Kluft zwischen Anspruch
und Wirklichkeit

Immer mehr Firmen wollen Studenten mit Auslandserfahrung: Aber die meisten sind Nesthocker

Ihren ausländischen Studenten bietet die Universität Erlangen-Nürnberg regelmäßig Feste und andere Veranstaltungen. Umgekehrt finden relativ wenige deutsche Studenten den Weg an eine ausländische Hochschule.
Foto: Bernd Böhner


Die neue Freiheit, das Recht in jedem Mitgliedstaat der Europäischen Union leben und arbeiten zu können, kann nur richtig auskosten, wer sich früh damit vertraut macht: Daß sich Martin, der Erlanger Medizinstudent, eines Tages in Paris niederläßt und die Bayreuther Jura-Absolventin Corinna bei einer Anwaltskanzlei in London arbeitet, klingt für viele wie Zukunftsmusik. Doch beide sind auf dem richtigen Weg: Sie unterbrechen ihr Studium und schieben ein Jahr Auslandsstudium ein.

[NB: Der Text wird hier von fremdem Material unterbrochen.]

Purine catabolism in Klebsiella pneumoniae UHKPC40
Subsystem of AGORA2 Klebsiella pneumoniae UHKPC40, a genome-scale metabolic model of Klebsiella pneumoniae UHKPC40, version 2.01. It holds 15 reactions and 22 genes.
Reactions are grouped by the subsystem they have in other AGORA2 strains.

- 5-amino-1-(5-phospho-D-ribosyl)imidazole-4-carboxylate + proton → 5-amino-1-(5-phospho-D-ribosyl)imidazole + Carbon dioxide in the cytoplasm. 5aizc decarboxylase (EC 4.1.1.21), encoded by (HK46_RS11530 and HK46_RS11525) or HK46_RS11525 or HK46_RS11530.
- 5-Hydroxyisourate + Water ⇌ 5-Hydroxy-2-oxo-4-ureido-2,5-dihydro-1H-imidazole-5-carboxylate + proton in the cytoplasm. 5-Hydroxyisourate amidohydrolase, encoded by WP_004152268.1 or WP_002898996.1 or HK46_RS08960.
- Adenosine + Water + proton → Inosine + Ammonium in the cytoplasm. Adenosine Deaminase (EC 3.5.4.4), encoded by HK46_RS00040 or WP_004151209.1.
- Inosine + hydrogenphosphate ⇌ Hypoxanthine + alpha-D-Ribose 1-phosphate in the cytoplasm. Purine-Nucleoside Phosphorylase (Inosine) (EC 2.4.2.1, 2.4.2.15), encoded by HK46_RS02890 or WP_002887789.1.
- Deoxyinosine + hydrogenphosphate ⇌ 2-Deoxy-D-ribose 1-phosphate + Hypoxanthine in the cytoplasm. Purine-Nucleoside Phosphorylase (Deoxyinosine) (EC 2.4.2.1, 2.4.2.4), encoded by HK46_RS02890 or WP_002887789.1.
- 2-deoxyadenosine + hydrogenphosphate ⇌ 2-Deoxy-D-ribose 1-phosphate + Adenine in the cytoplasm. Purine-Nucleoside Phosphorylase (Deoxyadenosine) (EC 2.4.2.1), encoded by HK46_RS02890 or WP_002887789.1.
- Deoxyguanosine + hydrogenphosphate ⇌ 2-Deoxy-D-ribose 1-phosphate + Guanine in the cytoplasm. Purine-Nucleoside Phosphorylase (Deoxyguanosine) (EC 2.4.2.1, 2.4.2.4), encoded by HK46_RS02890 or WP_002887789.1.
- Guanine + Water + proton → Ammonium + Xanthine in the cytoplasm. Guanine Deaminase (EC 3.5.4.3), encoded by WP_002905525.1 or HK46_RS20465 or HK46_RS00040 or WP_004151209.1.
- Diphosphate + Xanthosine 5-phosphate ⇌ 5-Phospho-alpha-D-ribose 1-diphosphate + Xanthine in the cytoplasm. Xanthine phosphoribosyltransferase, reversible (EC 2.4.2.22, 2.4.2.8), encoded by HK46_RS19440 or HK46_RS12300 or WP_002889733.1.
- Guanosine + hydrogenphosphate ⇌ Guanine + alpha-D-Ribose 1-phosphate in the cytoplasm. Purine-Nucleoside Phosphorylase (Guanosine) (EC 2.4.2.1, 2.4.2.15), encoded by HK46_RS02890 or WP_002887789.1.
- Nebularine + hydrogenphosphate ⇌ Purine + alpha-D-Ribose 1-phosphate in the cytoplasm. Purine nucleoside:orthophosphate ribosyltransferase, encoded by WP_002887789.1.
- Adenosine + Water → Adenine + D-ribose in the cytoplasm. adenosine hydrolase (EC 3.2.2.8), encoded by HK46_RS00285 or HK46_RS03100 or WP_004151492.1 or HK46_RS12750.
- Allantoin + Water → allantoate + proton in the cytoplasm. allantoinase (EC 3.5.2.5), encoded by WP_002905520.1.
- allantoate + Water ⇌ (-)-Ureidoglycolate + Urea in the cytoplasm. Allantoate amidinohydrolase (EC 3.5.3.4), encoded by WP_004151698.1.
- Water + IMP → Inosine + hydrogenphosphate in the cytoplasm. 5-Nucleotidase (IMP) (EC 3.1.3.5, 3.1.3.99), encoded by HK46_RS11440 or HK46_RS20745.

Genes: HK46_RS11530, HK46_RS11525, WP_004152268.1, WP_002898996.1, HK46_RS08960, HK46_RS00040, WP_004151209.1, HK46_RS00285, HK46_RS03100, WP_004151492.1, HK46_RS12750, WP_004151698.1, WP_002905520.1, WP_002905525.1, HK46_RS20465, HK46_RS11440, HK46_RS20745, WP_002887789.1, HK46_RS02890, HK46_RS19440, HK46_RS12300, WP_002889733.1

Auslandsaufenthalte im Studium verbessern auch die Chancen auf einen Arbeitsplatz hierzulande. Zu diesem Ergebnis kam vor kurzem eine Tagung des Deutschen Akademischen Austauschdienstes (DAAD). Gerade große internationale Firmen, so hieß es dort, forderten heute Auslandserfahrungen von Hochschulabsolventen.

Von Ingenieuren werden heute auch Sprachkenntnisse, Erfahrungen im Umgang mit Menschen aus anderen Kulturen und Offenheit gegenüber anderen Betrachtungsweisen erwartet. Bayer zum Beispiel stellt bereits drei Viertel seiner Naturwissenschaftler mit Auslandserfahrung ein. Der Volkswagen-Konzern betrachtet Auslandserfahrung als Zugangsvoraussetzung für seine Trainees.

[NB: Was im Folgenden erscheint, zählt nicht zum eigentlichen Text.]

One subsystem of AGORA2 Escherichia coli KTE182, a genome-scale metabolic model of Escherichia coli KTE182, version 2.01: 6 reactions and 2 genes.

1. 7-alpha-hydroxysteroid dehydrogenase
   Cholate + NAD+ ⇌ 3alpha,12alpha-Dihydroxy-7-oxo-5beta-cholanate + H+ + NADH  (cytosol)

2. 7-alpha hydroxysteroid dehydrogenase, NAD+ dependent, cholate specific, periplasmatic
   Cholate [periplasm] + NAD+ [cytosol] ⇌ 3alpha,12alpha-Dihydroxy-7-oxo-5beta-cholanate [periplasm] + H+ [cytosol] + NADH [cytosol]

3. 7-alpha hydroxysteroid dehydrogenase, NAD+ dependent, chenodeoxycholate specific, periplasmatic
   chenodeoxycholate [periplasm] + NAD+ [cytosol] ⇌ 7-Dehydrochenodeoxycholate [periplasm] + H+ [cytosol] + NADH [cytosol]

4. Glycodeoxycholate hydrolysis by bile salt hydrolase (EC 3.5.1.24), periplasmatic
   Glycodeoxycholic Acid + H2O → deoxycholic acid + Glycine + H+  (periplasm)

5. rxn03289
   3alpha,7alpha,12alpha,24-Tetrahydroxy-5beta-cholestanoyl-CoA + NAD+ ⇌ 3alpha,7alpha,12alpha-trihydroxy-24-oxo-5beta-cholestan-26-oyl-CoA(4-) + H+ + NADH  (cytosol)
   Genes: A13A_RS07625 or A13A_RS25235

6. Taurodeoxycholate hydrolysis by bile salt hydrolase (EC 3.5.1.24), periplasmatic
   H2O + Taurodeoxycholic acid → deoxycholic acid + Taurine  (periplasm)

Genes: A13A_RS07625, A13A_RS25235

Subsystem: Bile acid metabolism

Doch die Realität an den Hochschulen sieht anders aus: Noch immer blieben 94 Prozent der deutschen Studenten ausschließlich in Deutschland. Die meisten von ihnen lassen sich offenbar von dem notwendigen Papierkrieg abschrecken.

Nachweis zum Lebensunterhalt

Ein Beispiel ist die Aufenthaltserlaubnis, ausgestellt durch die Botschaften der EU-Mitgliedstaaten in Bonn. Voraussetzungen dafür sind wiederum die Einschreibung bei der gewünschten Hochschule im Ausland, eine Bestätigung, daß man über ausreichende Mittel zur Bestreitung seines Lebensunterhalts verfügt, sowie ein Nachweis über bestehenden Krankenversicherungsschutz.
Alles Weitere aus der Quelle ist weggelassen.